* Source information
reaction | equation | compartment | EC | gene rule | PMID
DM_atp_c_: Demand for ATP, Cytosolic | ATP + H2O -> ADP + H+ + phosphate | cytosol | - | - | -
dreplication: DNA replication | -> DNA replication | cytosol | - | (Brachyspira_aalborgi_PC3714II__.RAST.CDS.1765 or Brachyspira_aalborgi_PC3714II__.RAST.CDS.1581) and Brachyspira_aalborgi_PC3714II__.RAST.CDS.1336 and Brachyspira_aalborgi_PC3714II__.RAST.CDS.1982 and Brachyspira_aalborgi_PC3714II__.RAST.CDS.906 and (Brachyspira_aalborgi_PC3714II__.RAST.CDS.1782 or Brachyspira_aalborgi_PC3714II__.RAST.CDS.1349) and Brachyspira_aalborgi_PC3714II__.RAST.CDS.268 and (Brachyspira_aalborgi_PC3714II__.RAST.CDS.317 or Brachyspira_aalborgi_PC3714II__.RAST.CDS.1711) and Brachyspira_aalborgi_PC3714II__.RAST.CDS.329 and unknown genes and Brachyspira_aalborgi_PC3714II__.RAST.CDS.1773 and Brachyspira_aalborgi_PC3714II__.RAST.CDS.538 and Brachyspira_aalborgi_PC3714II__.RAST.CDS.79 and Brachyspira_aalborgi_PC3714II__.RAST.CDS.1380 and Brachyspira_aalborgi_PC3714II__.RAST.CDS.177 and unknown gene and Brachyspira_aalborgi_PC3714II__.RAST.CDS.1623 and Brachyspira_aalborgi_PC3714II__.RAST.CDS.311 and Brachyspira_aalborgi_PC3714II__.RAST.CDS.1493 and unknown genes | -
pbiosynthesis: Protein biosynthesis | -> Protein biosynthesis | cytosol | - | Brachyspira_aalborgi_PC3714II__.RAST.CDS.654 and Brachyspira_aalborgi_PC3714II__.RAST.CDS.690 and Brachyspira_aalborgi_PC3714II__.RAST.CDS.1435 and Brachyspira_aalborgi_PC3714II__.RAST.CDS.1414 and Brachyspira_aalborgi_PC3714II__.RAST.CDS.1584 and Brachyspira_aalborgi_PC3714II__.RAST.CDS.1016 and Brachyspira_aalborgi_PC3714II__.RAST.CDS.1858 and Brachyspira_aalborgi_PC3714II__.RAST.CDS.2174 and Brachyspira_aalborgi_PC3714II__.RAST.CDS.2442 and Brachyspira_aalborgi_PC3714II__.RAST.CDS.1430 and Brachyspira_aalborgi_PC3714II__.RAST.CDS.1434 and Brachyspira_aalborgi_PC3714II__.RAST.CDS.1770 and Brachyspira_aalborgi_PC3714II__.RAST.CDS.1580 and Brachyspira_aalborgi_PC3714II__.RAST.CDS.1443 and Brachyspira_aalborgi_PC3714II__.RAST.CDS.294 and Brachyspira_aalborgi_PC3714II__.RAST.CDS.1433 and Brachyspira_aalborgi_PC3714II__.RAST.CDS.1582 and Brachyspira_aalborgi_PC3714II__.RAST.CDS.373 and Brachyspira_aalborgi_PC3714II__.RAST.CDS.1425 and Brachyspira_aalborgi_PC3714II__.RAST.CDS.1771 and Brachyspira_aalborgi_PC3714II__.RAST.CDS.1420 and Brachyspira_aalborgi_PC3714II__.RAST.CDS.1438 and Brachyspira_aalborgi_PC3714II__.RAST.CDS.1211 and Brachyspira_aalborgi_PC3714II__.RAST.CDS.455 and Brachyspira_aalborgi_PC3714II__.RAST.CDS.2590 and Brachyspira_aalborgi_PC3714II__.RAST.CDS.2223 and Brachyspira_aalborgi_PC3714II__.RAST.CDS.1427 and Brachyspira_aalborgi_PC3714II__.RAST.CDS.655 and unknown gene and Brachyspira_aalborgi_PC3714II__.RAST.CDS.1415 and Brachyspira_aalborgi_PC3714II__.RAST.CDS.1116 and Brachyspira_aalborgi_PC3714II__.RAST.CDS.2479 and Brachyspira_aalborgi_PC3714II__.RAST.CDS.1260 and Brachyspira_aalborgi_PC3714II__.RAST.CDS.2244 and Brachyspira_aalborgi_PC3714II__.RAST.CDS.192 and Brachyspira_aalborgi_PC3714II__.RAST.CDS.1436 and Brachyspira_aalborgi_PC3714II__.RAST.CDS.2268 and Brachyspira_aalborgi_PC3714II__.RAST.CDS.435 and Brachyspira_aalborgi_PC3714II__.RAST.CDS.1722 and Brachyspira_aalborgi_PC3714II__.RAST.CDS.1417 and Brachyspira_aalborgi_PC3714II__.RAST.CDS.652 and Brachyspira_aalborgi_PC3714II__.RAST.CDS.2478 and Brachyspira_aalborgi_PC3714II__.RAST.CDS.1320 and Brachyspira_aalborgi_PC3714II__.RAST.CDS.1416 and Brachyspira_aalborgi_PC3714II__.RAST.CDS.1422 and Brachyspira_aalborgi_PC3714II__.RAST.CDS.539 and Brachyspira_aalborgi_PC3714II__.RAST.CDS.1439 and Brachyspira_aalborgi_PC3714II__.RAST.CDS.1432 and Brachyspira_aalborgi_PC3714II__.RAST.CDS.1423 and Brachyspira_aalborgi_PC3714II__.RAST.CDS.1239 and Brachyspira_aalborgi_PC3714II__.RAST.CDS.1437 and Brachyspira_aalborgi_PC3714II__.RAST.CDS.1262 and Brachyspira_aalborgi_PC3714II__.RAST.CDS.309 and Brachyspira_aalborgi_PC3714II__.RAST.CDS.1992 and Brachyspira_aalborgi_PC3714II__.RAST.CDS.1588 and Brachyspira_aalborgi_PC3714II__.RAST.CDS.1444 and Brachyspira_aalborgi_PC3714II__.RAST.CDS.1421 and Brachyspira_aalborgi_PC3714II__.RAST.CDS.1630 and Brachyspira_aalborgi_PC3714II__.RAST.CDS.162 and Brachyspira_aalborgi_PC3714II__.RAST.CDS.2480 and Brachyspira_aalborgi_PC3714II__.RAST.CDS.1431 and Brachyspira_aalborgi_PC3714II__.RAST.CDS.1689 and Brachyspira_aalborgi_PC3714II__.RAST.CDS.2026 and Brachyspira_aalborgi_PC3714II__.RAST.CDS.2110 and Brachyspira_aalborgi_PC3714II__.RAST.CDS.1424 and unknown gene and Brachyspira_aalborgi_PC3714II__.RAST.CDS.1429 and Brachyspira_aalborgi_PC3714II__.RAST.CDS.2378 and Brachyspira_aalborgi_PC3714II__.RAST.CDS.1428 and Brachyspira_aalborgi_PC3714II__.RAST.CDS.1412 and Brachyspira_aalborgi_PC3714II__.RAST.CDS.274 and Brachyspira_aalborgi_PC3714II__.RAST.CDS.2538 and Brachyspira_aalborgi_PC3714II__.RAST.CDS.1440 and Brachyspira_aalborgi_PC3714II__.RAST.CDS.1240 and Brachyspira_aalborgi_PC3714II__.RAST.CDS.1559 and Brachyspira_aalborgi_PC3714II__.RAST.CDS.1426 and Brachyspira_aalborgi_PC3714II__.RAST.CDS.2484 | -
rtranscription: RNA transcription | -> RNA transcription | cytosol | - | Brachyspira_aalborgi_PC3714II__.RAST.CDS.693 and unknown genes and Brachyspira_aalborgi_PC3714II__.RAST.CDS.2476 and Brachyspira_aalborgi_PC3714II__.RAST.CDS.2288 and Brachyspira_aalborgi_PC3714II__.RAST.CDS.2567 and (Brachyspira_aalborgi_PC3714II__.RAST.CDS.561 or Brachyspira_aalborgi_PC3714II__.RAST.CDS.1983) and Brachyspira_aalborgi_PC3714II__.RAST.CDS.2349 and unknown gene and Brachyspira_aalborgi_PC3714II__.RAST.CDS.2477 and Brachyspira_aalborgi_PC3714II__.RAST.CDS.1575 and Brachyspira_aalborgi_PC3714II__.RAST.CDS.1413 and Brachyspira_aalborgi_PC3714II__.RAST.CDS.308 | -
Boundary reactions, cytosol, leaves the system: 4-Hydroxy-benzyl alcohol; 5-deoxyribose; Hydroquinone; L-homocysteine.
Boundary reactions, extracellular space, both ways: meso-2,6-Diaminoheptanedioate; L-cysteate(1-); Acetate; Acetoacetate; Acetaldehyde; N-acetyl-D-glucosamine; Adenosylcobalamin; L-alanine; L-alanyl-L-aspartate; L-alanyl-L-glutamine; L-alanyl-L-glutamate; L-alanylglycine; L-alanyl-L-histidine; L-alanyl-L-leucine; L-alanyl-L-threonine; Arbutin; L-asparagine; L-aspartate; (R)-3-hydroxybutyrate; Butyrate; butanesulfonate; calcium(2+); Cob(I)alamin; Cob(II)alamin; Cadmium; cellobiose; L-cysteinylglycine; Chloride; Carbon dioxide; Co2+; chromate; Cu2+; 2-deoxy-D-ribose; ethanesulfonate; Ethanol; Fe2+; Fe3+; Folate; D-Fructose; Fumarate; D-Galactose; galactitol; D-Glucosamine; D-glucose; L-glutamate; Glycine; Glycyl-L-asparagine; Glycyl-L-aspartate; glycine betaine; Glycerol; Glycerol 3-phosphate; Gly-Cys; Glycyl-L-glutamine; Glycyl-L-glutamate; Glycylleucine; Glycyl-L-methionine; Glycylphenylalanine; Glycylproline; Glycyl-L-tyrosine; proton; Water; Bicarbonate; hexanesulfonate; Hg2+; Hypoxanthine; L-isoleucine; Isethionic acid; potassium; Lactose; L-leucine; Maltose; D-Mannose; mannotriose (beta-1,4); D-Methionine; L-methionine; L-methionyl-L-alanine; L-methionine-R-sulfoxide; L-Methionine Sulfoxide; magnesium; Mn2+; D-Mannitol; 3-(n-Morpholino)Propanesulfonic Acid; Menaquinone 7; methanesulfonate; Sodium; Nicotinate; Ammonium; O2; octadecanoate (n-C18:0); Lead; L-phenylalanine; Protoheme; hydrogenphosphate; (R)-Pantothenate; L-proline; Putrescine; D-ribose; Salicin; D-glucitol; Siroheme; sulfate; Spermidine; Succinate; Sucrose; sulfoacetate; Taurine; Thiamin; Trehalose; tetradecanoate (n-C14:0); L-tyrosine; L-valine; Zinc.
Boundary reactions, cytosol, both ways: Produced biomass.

* Problem requirements
Using only the listing above, restate exactly the lines from the line containing "rtranscription: RNA transcription" through the line containing "Boundary reactions, cytosol, leaves", both included.

* Response
rtranscription: RNA transcription | -> RNA transcription | cytosol | - | Brachyspira_aalborgi_PC3714II__.RAST.CDS.693 and unknown genes and Brachyspira_aalborgi_PC3714II__.RAST.CDS.2476 and Brachyspira_aalborgi_PC3714II__.RAST.CDS.2288 and Brachyspira_aalborgi_PC3714II__.RAST.CDS.2567 and (Brachyspira_aalborgi_PC3714II__.RAST.CDS.561 or Brachyspira_aalborgi_PC3714II__.RAST.CDS.1983) and Brachyspira_aalborgi_PC3714II__.RAST.CDS.2349 and unknown gene and Brachyspira_aalborgi_PC3714II__.RAST.CDS.2477 and Brachyspira_aalborgi_PC3714II__.RAST.CDS.1575 and Brachyspira_aalborgi_PC3714II__.RAST.CDS.1413 and Brachyspira_aalborgi_PC3714II__.RAST.CDS.308 | -
Boundary reactions, cytosol, leaves the system: 4-Hydroxy-benzyl alcohol; 5-deoxyribose; Hydroquinone; L-homocysteine.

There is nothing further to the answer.